» **Work request**
Starting from the first line below, count the lines carrying the string "metabolism" and answer with the count by itself.

» **Material for this exercise**
A KEGG organism pathway
Organism: Microlunatus sp. Gsoil 973 (Prokaryotes > Bacteria > Actinomycetota > Microlunatus)

Reaction sequence 1:
1) D-Galactose <=> alpha-D-Galactose (R10619, EC 5.1.3.3). Catalysed by aldose 1-epimerase: GJV80_08045, GJV80_09725.
2) alpha-D-Galactose => alpha-D-Galactose 1-phosphate. ATP + alpha-D-Galactose <=> ADP + alpha-D-Galactose 1-phosphate (R01092, EC 2.7.1.6). Catalysed by galactokinase: galK (GJV80_05170).
3) alpha-D-Galactose 1-phosphate + UDP-glucose <=> UDP-alpha-D-galactose + D-Glucose 1-phosphate. Reaction R00955. No gene of this genome is placed on this step.
4) UDP-alpha-D-galactose <=> UDP-glucose. UDP-glucose <=> UDP-alpha-D-galactose (R00291, EC 5.1.3.2). Catalysed by UDP-glucose 4-epimerase: galE (GJV80_01665), galE (GJV80_07030), GJV80_11160, GJV80_14490.

Further reactions:
* D-Galactonate => 2-Dehydro-3-deoxy-D-galactonate. D-Galactonate <=> 2-Dehydro-3-deoxy-D-galactonate + H2O (R03033, EC 4.2.1.6). Catalysed by galactonate dehydratase: dgoD (GJV80_05015), dgoD (GJV80_06675), GJV80_13675, GJV80_20195, GJV80_20210.
* Lactose => alpha-D-Glucose + D-Galactose. Lactose + H2O <=> alpha-D-Glucose + D-Galactose (R01678, EC 3.2.1.23). Catalysed by beta-galactosidase: GJV80_12945, GJV80_17575.
* alpha-D-Glucose <=> alpha-D-Glucose 6-phosphate. ATP + alpha-D-Glucose <=> ADP + alpha-D-Glucose 6-phosphate (R01786, EC 2.7.1.2). Catalysed by glucokinase: GJV80_02615, GJV80_02625, GJV80_13350, GJV80_15985.
* Galactan => D-Galactose. Galactan + H2O <=> D-Galactose + Galactan (R01105, EC 3.2.1.23). Catalysed by beta-galactosidase: GJV80_12945, GJV80_17575; beta-galactosidase: GJV80_12885.
* alpha-D-Galactosyl-(1->3)-1D-myo-inositol <=> D-Galactose + myo-Inositol. alpha-D-Galactosyl-(1->3)-1D-myo-inositol + H2O <=> myo-Inositol + D-Galactose (R01194, EC 3.2.1.22). Catalysed by alpha-galactosidase: melA (GJV80_02025); alpha-galactosidase: GJV80_02130, GJV80_07950, GJV80_19820.
* Raffinose => Sucrose. Raffinose + H2O <=> D-Galactose + Sucrose (R01103, EC 3.2.1.22). Catalysed by alpha-galactosidase: melA; alpha-galactosidase: GJV80_02130, GJV80_07950, GJV80_19820.
* Sucrose => D-Glucose + D-Fructose. Sucrose + H2O <=> D-Fructose + D-Glucose (R00801, EC 3.2.1.26). Catalysed by beta-fructofuranosidase: GJV80_10320.
* Raffinose => Melibiose. Raffinose + H2O <=> Melibiose + D-Fructose (R02410, EC 3.2.1.26). Catalysed by beta-fructofuranosidase: GJV80_10320.
* Melibiose => D-Galactose + D-Glucose. Melibiose + H2O <=> D-Galactose + D-Glucose (R01101, EC 3.2.1.22). Catalysed by alpha-galactosidase: melA; alpha-galactosidase: GJV80_02130, GJV80_07950, GJV80_19820.
* Stachyose => D-Galactose + Raffinose. Stachyose + H2O <=> Raffinose + D-Galactose (R03634, EC 3.2.1.22). Catalysed by alpha-galactosidase: melA; alpha-galactosidase: GJV80_02130, GJV80_07950, GJV80_19820.
* Stachyose => D-Gal alpha 1->6D-Gal alpha 1->6D-Glucose. Stachyose + H2O <=> D-Gal alpha 1->6D-Gal alpha 1->6D-Glucose + D-Fructose (R03635, EC 3.2.1.26). Catalysed by beta-fructofuranosidase: GJV80_10320.
* D-Gal alpha 1->6D-Gal alpha 1->6D-Glucose => Melibiose + D-Galactose. D-Gal alpha 1->6D-Gal alpha 1->6D-Glucose + H2O <=> D-Galactose + Melibiose (R05549, EC 3.2.1.22). Catalysed by alpha-galactosidase: melA; alpha-galactosidase: GJV80_02130, GJV80_07950, GJV80_19820.
* D-Glucose 1-phosphate <=> UDP-glucose. UTP + D-Glucose 1-phosphate <=> Diphosphate + UDP-glucose (R00289, EC 2.7.7.9). Catalysed by UTP--glucose-1-phosphate uridylyltransferase: GJV80_13285.
* D-Glucose 1-phosphate <=> alpha-D-Glucose 6-phosphate (R00959, EC 5.4.2.2). Catalysed by phosphoglucomutase: GJV80_05555.
* 3-beta-D-Galactosyl-sn-glycerol <=> Glycerol + D-Galactose. 3-beta-D-Galactosyl-sn-glycerol + H2O <=> D-Galactose + Glycerol (R01104, EC 3.2.1.22). Catalysed by alpha-galactosidase: melA; alpha-galactosidase: GJV80_02130, GJV80_07950, GJV80_19820.
* Epimelibiose <=> D-Mannose + D-Galactose. Epimelibiose + H2O <=> D-Mannose + D-Galactose (R01329, EC 3.2.1.22). Catalysed by alpha-galactosidase: melA; alpha-galactosidase: GJV80_02130, GJV80_07950, GJV80_19820.
* Melibiitol <=> D-Sorbitol + D-Galactose. Melibiitol + H2O <=> D-Sorbitol + D-Galactose (R02926, EC 3.2.1.22). Catalysed by alpha-galactosidase: melA; alpha-galactosidase: GJV80_02130, GJV80_07950, GJV80_19820.

This pathway is Galactose metabolism - Microlunatus sp. Gsoil 973.
KEGG pathway micg00052
Class: Metabolism > Carbohydrate metabolism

» **Your solution**
2